The article, published in the current issue of the British science journal Nature, was authored by Glen Spraggon, Stephen Everse and Russell Doolittle, researchers from UCSD's Center for Molecular Genetics.
Briefly, clotting is a complex biological process involving at least a dozen different proteins. In the final stage, fibrinogen-a large molecule that ordinarily circulates in the blood plasma-comes under attack by an enzyme called thrombin, which is released at the wound site. Provoked by thrombin, fibrinogen undergoes a remarkable transformation during which molecules spontaneously align themselves into long threadlike polymers called fibrin, which causes the blood around it to gel. A clot is formed.
To better understand how fibrinogen is transformed into fibrin during this final stage, for several decades scientists have been trying to learn its precise chemistry and structure.
An early model of fibrinogen was first proposed in 1959, when under an electron microscope, the molecule revealed itself as a series of small globules or nodes, connected to each other in a straight line. When split into its components, researchers identified two core fragments: fragment E, which corresponds to the molecule's central core; and a fragment D, two of which are positioned on either end of the molecule.
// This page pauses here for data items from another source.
AC005828.4, AFF4, CCDC40, ENSG00000279988, ATP2B1, TBPL1, TRPM1, SMYD5, KLF11, ARIH2, RENBP, ROMO1, LIN28A, DNAAF19, KIF15, NME7, TENT5B, RPL10A, MAP4K3-DT, LZTFL1, MIOS, FRY, BEGAIN, CILK1, ESYT3,
PTPRS, ENTPD8, PFN2, ENSG00000272381, KEAP1, NR1D2, PEX10, L3MBTL1, MIR3196, HSD17B1-AS1, SAP30L-AS1, ENSG00000254979, RO60, AK7, ENSG00000258633, WEE2-AS1, ENSG00000265743, SERPINE2, MYO1C, APLF, ZNF800, LINC02613, ENSG00000263809, KICS2, ANKIB1,
CSNK1A1, CSTF3-DT, SPTLC3, AC139149.1, HGH1, CCDC92B, LOC124903956, WEE1, UBTD1, EFL1, PDSS2, MTHFSD, SREK1, CKS2, UBE2Q1, RPL19P2, ENSG00000224647, MIR4638, LINC01559, SDHAF4, TRIM41, CACNB1, CLTB, BRSK1, ATG13,
ZNF852, SRSF8, HACL1, COPS7A, TSPYL1, ECH1, TTC3, SETMAR, POLR3GL, MRPL17, ENSG00000278045, GPR19, AC114488.3, EIF2S2, FRA10AC1, ALG8, LINC01902, C5orf34, SLC37A1, MIR3928, BX284668.6, KCTD7, RNF168, LETM1, ENSG00000280367,
AC025183.3, C1orf226, LRRC14B, ZNF425, SNRNP25, ANAPC4, ACTR8, AC018761.2, AP003419.2, TMEM37, TMEM79, ENSG00000272410, KLF6, SNHG3, ENSG00000274322, RNA5SP452, PPIB, TIPARP, PCDH12, LOC124904917, THOC6, ORC3, DYNLRB1, ACP2, H2BC11,
RBM23, CYREN, TESMIN, SRGAP2, SDCBP2, ZNF784, ENSG00000223485, FAM149A, ZNF28, TMEM120B, NSDHL, UCK1, DEFB115, SF3B2, NUP37, MCMBP, EXOSC1, RGL1, KRT7, AC060809.1, USP11, PHLDB1, C16orf86, C19orf38, CAPNS1,
TIGD7, ENSG00000259943, ENSG00000203441, NTHL1, RFC4, DNAJB5, AC009154.1, ENSG00000269139, PLCD1, PNPLA8, TRGV7, KCTD16, RBM6, SRP68, TUSC2, ZNF546, ARHGAP12, GAB3, LSM14B, SMAP2, SOX9-AS1, ENSG00000225205, PKN2, KIAA0753, SRI,
AKR7A2, PCYT2, ENSG00000255966, MROH5, LOC101929408, AXDND1, STAG3, TADA2B, B3GALT1-AS1, PITX3, ENKUR, PSG7, RPL23AP79, DEPP1, MOCS3, MAVS, SNHG4, RTN3, RABAC1, SEPTIN1, SNF8, ENSG00000230731, NLRX1, PIM2, H2AC8,
OSGEPL1-AS1, RN7SKP134, TNK2, ESCO1, CCNB3, ABCF2, MYG1, LOC105372480, ENSG00000256984, SWI5, ENSG00000233695, PKIB, ACD, ITGB1, LNCATV, IFRD1, CLUH, FDXACB1, SREBF2, EEA1, IFNAR1, WDR82, NSD2, TFIP11-DT, TRAPPC3,
MBIP, MARCHF6, TFEB, AC004147.3, NAA20, LIMS2, ENSG00000242198, NAA30, ZNF526, DEMA1, ANTXR2, ENSG00000230641, AC020659.2, ENSG00000274086, MIR4661, AC022400.4, DAP, AFAP1-AS1, CLK3, NAGA, ENSG00000269476, PTK2, HSD11B1-AS1, DNPEP, CLCN5,
DDX54, RPL6, SMIM26, GNRHR2, B4GALT4, AC010319.3, RPE, ELP3, LYSET, AC009110.1, ENSG00000265342, SEC31A, ENSG00000260519, CDK11B, KDM5C, SNRPA, HASPIN, OSER1, UBR5, KANSL1L, AL138762.1, TNS2, DMWD, PDE3B, PMAIP1,
DDB1, C21orf58, FBRS, PAK4, DDX50, SMIM35, MYBBP1A, ZNF134, KIF18A, MVB12B, FMC1, UBA6-DT, ENSG00000230438, CLIC1, ZNF649, LINC01572, YME1L1, CAPN7, TMEM144, ARPC1A, ANKRD26, KCNN3, NBPF11, ETFDH, RSPH3,
NOC2L, RAB2A, COMMD5, ENSG00000227264, CARNMT1, ANKHD1, ACTR5, ATOSA, AC073842.1, SF3B5, MLLT3, B4GALNT1, TMEM123, AC010468.2, SLC38A2-AS1, HECW2-AS1, RNF223, IBA57-DT, KIAA0319L, SIPA1, CLDN4, CRLF3, LINC00574, MIA2, ENSG00000145979,
Organism: Homo sapiens
Source: Harmonizome dataset CTD Gene-Chemical Interactions
Set type: chemical
Association: gene-chemical associations by manual literature curation
Measurement: association by literature curation

Genes (7):
- FOS (Fos proto-oncogene, AP-1 transcription factor subunit)
- JUN (Jun proto-oncogene, AP-1 transcription factor subunit)
- MAPK1 (mitogen-activated protein kinase 1)
- MAPK3 (mitogen-activated protein kinase 3)
- MMP2 (matrix metallopeptidase 2)
- MMP9 (matrix metallopeptidase 9)
- PRKCD (protein kinase C delta)

Gene set: 3-caffeoyl-4-dihydrocaffeoylquinic acid
A quinic acid that has formula C25H26O12. (Chemical Entities of Biological Interest Ontology, CHEBI_66280)
Link: http://ctdbase.org/detail.go?type=chem&acc=C544671
Organism: Mus musculus
Source: TransmiR v3, ChIP-seq

Level 1: binding at a predicted promoter (4):
- mmu-mir-101c
- mmu-mir-12197
- mmu-mir-1945
- mmu-mir-6236

Level 2: binding at a promoter supported by high-throughput data (5):
mmu-mir-30c-1 mmu-mir-30e mmu-mir-6418 mmu-mir-6958 mmu-mir-7026

Transcription factor: Ogdh (oxoglutarate (alpha-ketoglutarate) dehydrogenase (lipoamide))
Relations of Homo sapiens CKS1B in curated interaction databases, through Pathway Commons

CKS1B interacts with ANKRD39 (BioGRID) [PMID 33961781]; ARID5A (IntAct/BioGRID) [PMID 25416956, 32296183]; CBY2 (IntAct/BioGRID) [PMID 25416956, 32296183]; CCDC120 (IntAct/BioGRID) [PMID 32296183]; CCNA1 (BioGRID) [PMID 19786724]; CCNA2 (IntAct/BioGRID) [PMID 11907280, 16209941, 18471975, 19483727, 26186194, 26496610 and 3 more]; CCNB1 (IntAct/BioGRID) [PMID 18471975, 26496610, 28514442, 30674583, 33961781]; CCNB2 (IntAct/BioGRID) [PMID 19786724, 28514442, 33961781]; CCNC (IntAct/BioGRID) [PMID 32296183]; CCND1 (DIP) [PMID 8479754]; CCNE1 (IntAct/BioGRID) [PMID 28514442, 33961781]; CCNE2 (IntAct/BioGRID) [PMID 28514442, 33961781]; CCNO (BioGRID) [PMID 33961781]; CD2 (IntAct) [PMID 29997244]; CDC20 (IntAct/BioGRID) [PMID 15014502, 28514442, 33961781]; CDC27 (BioGRID) [PMID 20733051]; CDC37 (BioGRID) [PMID 19786724]; CDK1 (IntAct/DIP/BioGRID) [PMID 7809159, 9774639, 18471975, 19786724, 22939629, 23602568 and 9 more]; CDK12 (BioGRID) [PMID 36736316]; CDK2 (BIND/IntAct/DIP/BioGRID/HPRD) [PMID 7809159, 8601310, 9840943, 15772084, 16209941, 16979657 and 14 more]; CDK3 (IntAct/DIP/BioGRID) [PMID 7809159, 23602568, 26186194, 28514442, 32296183, 33961781]; CDK5 (BioGRID) [PMID 36736316]; CDKN1A (IntAct/BioGRID) [PMID 23443559, 28514442, 30833792, 33961781]; CDKN1B (BIND/IntAct/BioGRID/HPRD) [PMID 12140288, 12813041, 16209941, 18805092, 19584057, 23910095 and 2 more]; CDT1 (IntAct/BioGRID) [PMID 28514442, 33961781].
CKS1B interacts with CDX4 (IntAct/BioGRID) [PMID 25416956]; CILK1 (IntAct/BioGRID) [PMID 28514442, 33961781]; CKS2 (IntAct/BioGRID/HPRD) [PMID 2227411, 28514442, 33961781]; COPS5 (IntAct/BioGRID) [PMID 21145461]; COPS6 (IntAct/BioGRID) [PMID 19615732, 21145461]; CT45A1 (IntAct/BioGRID) [PMID 32296183]; CUL1 (IntAct/BioGRID) [PMID 16209941, 18805092, 19786724, 21145461, 28514442, 33961781]; DCDC2 (IntAct/BioGRID) [PMID 32296183]; DUSP1 (IntAct/BioGRID/HPRD) [PMID 16286470, 18519678]; ECPAS (BioGRID) [PMID 20682791]; EEF1A2 (IntAct/BioGRID) [PMID 28514442, 33961781]; ELF3 (BioGRID) [PMID 15772084]; ETV6 (BioGRID) [PMID 32296183]; FOXP1 (BioGRID) [PMID 32296183]; FZR1 (BioGRID) [PMID 15014502, 33306668]; GAS8 (IntAct/BioGRID) [PMID 32296183]; GDPGP1 (BioGRID) [PMID 26344197]; GMNN (IntAct/BioGRID) [PMID 28514442, 33961781]; GNAQ (BioGRID) [PMID 33961781]; HSF2BP (IntAct/BioGRID) [PMID 32296183]; HSP90AA1 (BioGRID) [PMID 19786724]; IKZF1 (IntAct/BioGRID) [PMID 25416956, 32296183]; IKZF3 (IntAct/BioGRID) [PMID 32296183]; IKZF5 (IntAct/BioGRID) [PMID 28514442, 33961781]; INCA1 (IntAct/BioGRID) [PMID 32296183].
CKS1B interacts with KMT2A (BioGRID) [PMID 28939057]; KPRP (IntAct/BioGRID) [PMID 32296183]; KRTAP10-9 (IntAct/BioGRID) [PMID 25416956]; KRTAP5-9 (IntAct/BioGRID) [PMID 25416956]; LASP1 (BioGRID) [PMID 35831314]; LDHB (BioGRID) [PMID 19786724]; LHX3 (IntAct/BioGRID) [PMID 32296183]; LZTS1 (IntAct/BioGRID) [PMID 32296183]; MED12L (IntAct/BioGRID) [PMID 32296183]; MEOX1 (IntAct/BioGRID) [PMID 25416956, 32296183]; MEOX2 (BioGRID) [PMID 32296183]; MIPOL1 (IntAct/BioGRID) [PMID 25416956]; MYC (BioGRID) [PMID 35013218]; NR5A1 (IntAct/BioGRID) [PMID 32296183]; ORC1 (BioGRID) [PMID 31160578]; PAX5 (IntAct/BioGRID) [PMID 32296183]; PAX6 (IntAct/BioGRID) [PMID 32296183]; PHF8 (BioGRID) [PMID 33961781]; PKMYT1 (IntAct/BioGRID) [PMID 28514442, 32707033, 33961781]; PLEKHG2 (BioGRID) [PMID 33961781]; PPP1R13B (IntAct/BioGRID) [PMID 32296183]; PSMD9 (BioGRID) [PMID 17409098]; RBX1 (IntAct) [PMID 16209941, 18805092]; REC8 (BioGRID) [PMID 33961781]; REL (IntAct/BioGRID) [PMID 25416956].
CKS1B interacts with ROPN1 (IntAct/BioGRID) [PMID 25416956, 32296183]; SEPTIN3 (IntAct/BioGRID) [PMID 25416956, 32296183]; SERTAD1 (IntAct/BioGRID) [PMID 32296183]; SERTAD2 (IntAct/BioGRID) [PMID 32296183]; SKP1 (BIND/IntAct/BioGRID) [PMID 12813041, 15772084, 16209941, 16979657, 19786724, 23589337 and 3 more]; SKP2 (BIND/IntAct/BioGRID/HPRD) [PMID 11231585, 11463388, 12140288, 12813041, 15772084, 15980415 and 13 more]; SLFN11 (BioGRID) [PMID 33536335]; SMTNL2 (IntAct/BioGRID) [PMID 28514442, 33961781]; SNRNP35 (IntAct/BioGRID) [PMID 32296183]; SPDYC (BioGRID) [PMID 33961781]; SPDYE4 (IntAct/BioGRID) [PMID 32296183, 35016035]; SPDYE7P (BioGRID) [PMID 33961781]; SSBP1 (BioGRID) [PMID 19786724]; SUMO1P1 (IntAct/BioGRID) [PMID 25416956]; TCF12 (IntAct/BioGRID) [PMID 32296183]; TCF4 (IntAct/BioGRID) [PMID 25416956, 32296183]; TRIM14 (IntAct/BioGRID) [PMID 32296183]; TRIM27 (IntAct/BioGRID) [PMID 25416956]; TRIM49 (IntAct/BioGRID) [PMID 26186194, 28514442, 32296183, 33961781]; TRIM49C (IntAct/BioGRID) [PMID 32296183]; UBA1 (IntAct) [PMID 18805092]; UBE2D2 (IntAct) [PMID 18805092]; WASF3 (IntAct/BioGRID) [PMID 32296183]; XIAP (IntAct/BioGRID) [PMID 25416956, 31515488, 32296183]; ZBTB9 (IntAct/BioGRID) [PMID 32296183].
CKS1B interacts with ZNF521 (BioGRID) [PMID 32296183]; ZRANB1 (BioGRID) [PMID 35944360].
CKS1B is in a complex with CCNE1 (CORUM) [PMID 17409098]; CDH1 (CORUM) [PMID 15014502]; CDK2 (CORUM) [PMID 17409098]; CDKN1B (CORUM) [PMID 17409098]; CUL1 (CORUM) [PMID 17409098]; RBX1 (CORUM) [PMID 17409098]; SKP1 (CORUM) [PMID 17409098]; SKP2 (CORUM) [PMID 17409098].
GOBP_SMOOTHENED_SIGNALING_PATHWAY
Homo sapiens, MSigDB 2026.2.Hs, GO biological process

smoothened signaling pathway

Exact source: GO:0007224

Members (119):
ACTRT1, ARL13B, ARMC9, ARRB1, ARRB2, B9D1, BOC, BTRC, CC2D2A, CCDC66, CDK1, CDON, CHRD, CIBAR1, CREBBP, CYP27A1, DCDC2, DHH, DISP1, DISP2, DISP3, DLG5, DRC4, DYRK2, EFCAB7,
EVC, EVC2, FBXL17, FGFR2, FUZ, GAS1, GLI1, GLI2, GLI3, GLIS2, GPC2, GPC3, GPR161, GRK2, GSK3B, HERC4, HES5, HHAT, HHIP, HIPK1, HIPK2, HSD11B2, IFT122, IFT172, IFT25,
IFT27, IFT56, IFT81, IHH, INTU, ISL1, KCTD1, KCTD21, KCTD6, KIAA0586, KIF3A, KIF7, MAP3K10, MAPK1, MEGF8, MGRN1, MOSMO, NCOA2, NOG, OTX2, PDCL, PDX1, PKD2L1, POR, PRKACA,
PRKAR1A, PRKCD, PTCH1, PTCH2, PTCHD1, RAB23, RAB34, RACK1, RBX1, RORA, SCUBE1, SCUBE2, SCUBE3, SEPTIN2, SETD7, SFRP1, SHH, SMO, SMURF1, SMURF2, STIL, STK36, SUFU, TCTN2, TCTN3,
TEDC1, TEDC2, TMEM17, TMEM216, TMEM231, TTBK2, TTC23, TUBA1A, TUBD1, TULP3, TXNDC15, UBR5, UCHL5, ULK3, ULK4, VCP, WDR11, ZIC1, ZIC3
Gene set: Abnormal Vasoconstriction MP:0000250
Species: Mus musculus
Database: Enrichr library MGI Mammalian Phenotype Level 4 2024
Set type: genes associated with a phenotype
Resource: http://www.informatics.jax.org/

Genes (12):
Kcnk6, Trpc6, Adra2b, Avpr1a, Vim, Poldip2, Agtr2, Cav1, Slc4a7, Kcnmb1, Npy1r, Rora
# CREB3L4 (cAMP responsive element binding protein 3 like 4)

Organism: Homo sapiens
Source: ChEA3, Enrichr query co-occurrence library
Content: the 300 genes that most often appear with the factor in gene lists submitted for enrichment analysis

Co-occurring genes (299):
SPDEF, AURKB, HOOK2, LRIG1, BHLHE40, NCOA3, TXNIP, FOXA1, EGR1, CHEK2, FOS, GDF15, HOOK1, VSIG2, KRT18, DDIT4, PTP4A3, TRIB3, AGR2, FANCA, DDOST, CELSR1, MLPH, MUC1, NDRG1,
CXCL10, KRT8, H1-2, DDR2, SELENBP1, TM7SF2, RRM2, XBP1P1, CTDSP2, PKN1, FADS1, TMPRSS2, SMIM29, ELAPOR1, THBS1, ERBB3, PDCD4, ELF3, FMO4, ID1, UBE2T, SERPINB8, EFNA1, MLF2, PXDN,
CDKN3, TSC22D3, CDKN1A, CCNG2, SELENOP, ITM2C, BCAS1, SLC45A3, SORD, PCDHB16, PRR15L, NEURL1, GATA3, UBE2C, MTHFD2, SLC7A5, BIRC5, NUPR1, FZR1, TOB1, GADD45G, ATF3, SGK1, DHCR24, CDK1,
FN1, KRT19, PLPPR3, TTC39A, FZD9, SOAT2, CDCA7, FBP1, ECT2, ANXA9, GPR160, PRSS8, GATD3, PRNP, TCEA3, DPYSL2, GREB1, TSC22D1, CPA4, ID3, MYO5C, MYB, HID1, ATP1B1, DUSP6,
DLEC1, DEPTOR, NUF2, SGK3, CREB3L1, CORO2A, FAM174B, BCL6, CENPF, FXYD3, MYC, ALDH6A1, ASPM, CHD6, TINAGL1, ID2, SLC2A1, PRKCSH, TSPAN1, TOP2A, EPCAM, ADM, SOCS2, TK1, RAP1GAP,
MKI67, LAMC2, KLF4, E2F2, CXCR4, MRPS7, NDC80, SYTL2, MT2A, NQO1, CCNB1, ST6GAL1, DHRS3, ERBB2, SLC44A4, CENPA, HHAT, BMF, TM4SF1, ANXA3, CIRBP, PBX1, NUSAP1, AURKA, MELTF,
CDC20, IRS2, H2BC21, RMI2, GPRC5A, FLNB, SPINT1, MGST1, S100A11P1, ASNS, RGS2, HERPUD1, CCN2, HES6, POLR1G, PBK, UHRF1, KIF20A, CGN, SLC7A11, FKBP5, DUSP12, DTL, CLDN7, PHGDH,
PSRC1, EZH2, MCM7, LGALS12, CSTB, MAL2, EPRS1, HMGB2, SMIM14, GRB7, RAB26, STARD10, PRC1, IRF7, IER3, PDPK1, REXO2, CCND1, PMEPA1, BCL3, VIM, CCN1, STMN1, YPEL3, VEGFA,
LMNB1, CDCA5, JUNB, TMEM79, CLDN3, TSPAN13, BAMBI, RBM47, CDC6, CKS2, FEN1, ISG15, ASF1B, TMEM97, TFF3, CDT1, TPD52, CNTN1, TMC4, MBOAT2, IMPA2, IGFBP5, JUN, CADPS2, GPT2,
ATP2A3, SLC16A3, H1-0, CD55, MELK, ABAT, CYP1B1, PLK1, CDC45, ANGPTL4, MXI1, SLC2A10, CHEK1, KLHL24, FHL2, PIGU, CD9, SORL1, HMMR, PYCR1, FBXO32, GSN, INSIG1, MRPS12, BIK,
CEP55, S100A6, CRABP2, LRP8, NIBAN1, KIT, PIK3IP1, HPN, EPHX2, PDK4, CITED2, SACK1D, PPFIBP2, GC, CKB, ESR1, PSAT1, ICA1, POPDC1, TPD52L1, ALDOC, TP53INP1, RASEF, DUSP5, BTG2,
COQ8A, MDK, TENT5C, ESRP1, IGFBP2, SERPINE2, CCNA2, SYTL1, RHOU, APOD, S100A4, EPN3, CSRP1, TYMS, CCNB2, SOX4, SYBU, MYBL2, NR4A1, COLEC11, SLC1A5, ISG20, NCAPG, ZFP36
Organism: Homo sapiens
Source: DoRothEA
Confidence scale: A (highest, curated) to E (lowest, predicted from motifs or co-expression)

Confidence C, negative mode of regulation (20):
KCNB1 ZBTB35 SNX8 SULT2B1 CRTC1 MYEOV FCHO1 RB1CC1 USP31 NCS1 TRPV4 AKAP9 OTUD3 TBXAS1 ADCK1 MUC4 CSMD2 CLEC16A DNAJC6 SGK1

Transcription factor: ZNF24 (zinc finger protein 24)
# PMC4147899-supp Btu446 Schacht Supplementary Material Revised final.pdf-7-RUNX1 TR PS1 RUNX1

Organism: Homo sapiens
Source: Enrichr library Rummagene transcription factors
Set type: gene sets mined from supplementary tables of open-access papers
Resource: https://rummagene.com/

Genes (36):
HSF4, DDIT3, STAT5A, RUNX3, EBF1, RUNX1, POU2F2, CEBPB, NFIA, SRF, ZNF143, NFKB1, CREB1, TP73, ETS2, USF1, MEIS1, ARNT, ERG, HIF1A, NR1D1, RORA, FOXO1, FOXF1, KLF5,
NKX2-2, E2F1, TEAD4, PPARGC1A, SP1, TFAP2C, GLI2, NOTCH1, POU3F1, RUNX2, NFATC1

Study: PMC4147899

Further investigation suggested that thrombin acts to remove small bits of protein called fibrinopeptides--which otherwise form shields around structures called "knobs" located on the surface of fragment E. The newly exposed knobs then align with, and fit into, corresponding holes on the surfaces of the D-portions of other fibrinogen molecules. Thus, the E-portion of each molecule pins two D-portions together from two different molecules. Combined, the chemical trio (the double-D with fragment E) forms, in essence, a single link in a polymer chain that's tethered together by similar links. The result is fibrin.
Although much has been learned by chemical studies and early imaging efforts, scientists realized they needed the three-dimensional structure of the key elements-in particular, fragment D and E-to understand precisely how clotting is achieved.
In their study, the UCSD researchers describe for the first time the detailed three-dimensional structure of fragment D from human fibrinogen, at a resolution of 2.9 angstroms. A computer model of the fragment D structure, consisting of three polypeptide chains, bears a slight resemblance to a farmer's plow.
"To the trained eye, however, it's a thing of beauty," said Doolittle. "It shows for the first time how this molecule is packed together in a clot at atomic resolution. It means that all the inferences built up over a half century can now be checked."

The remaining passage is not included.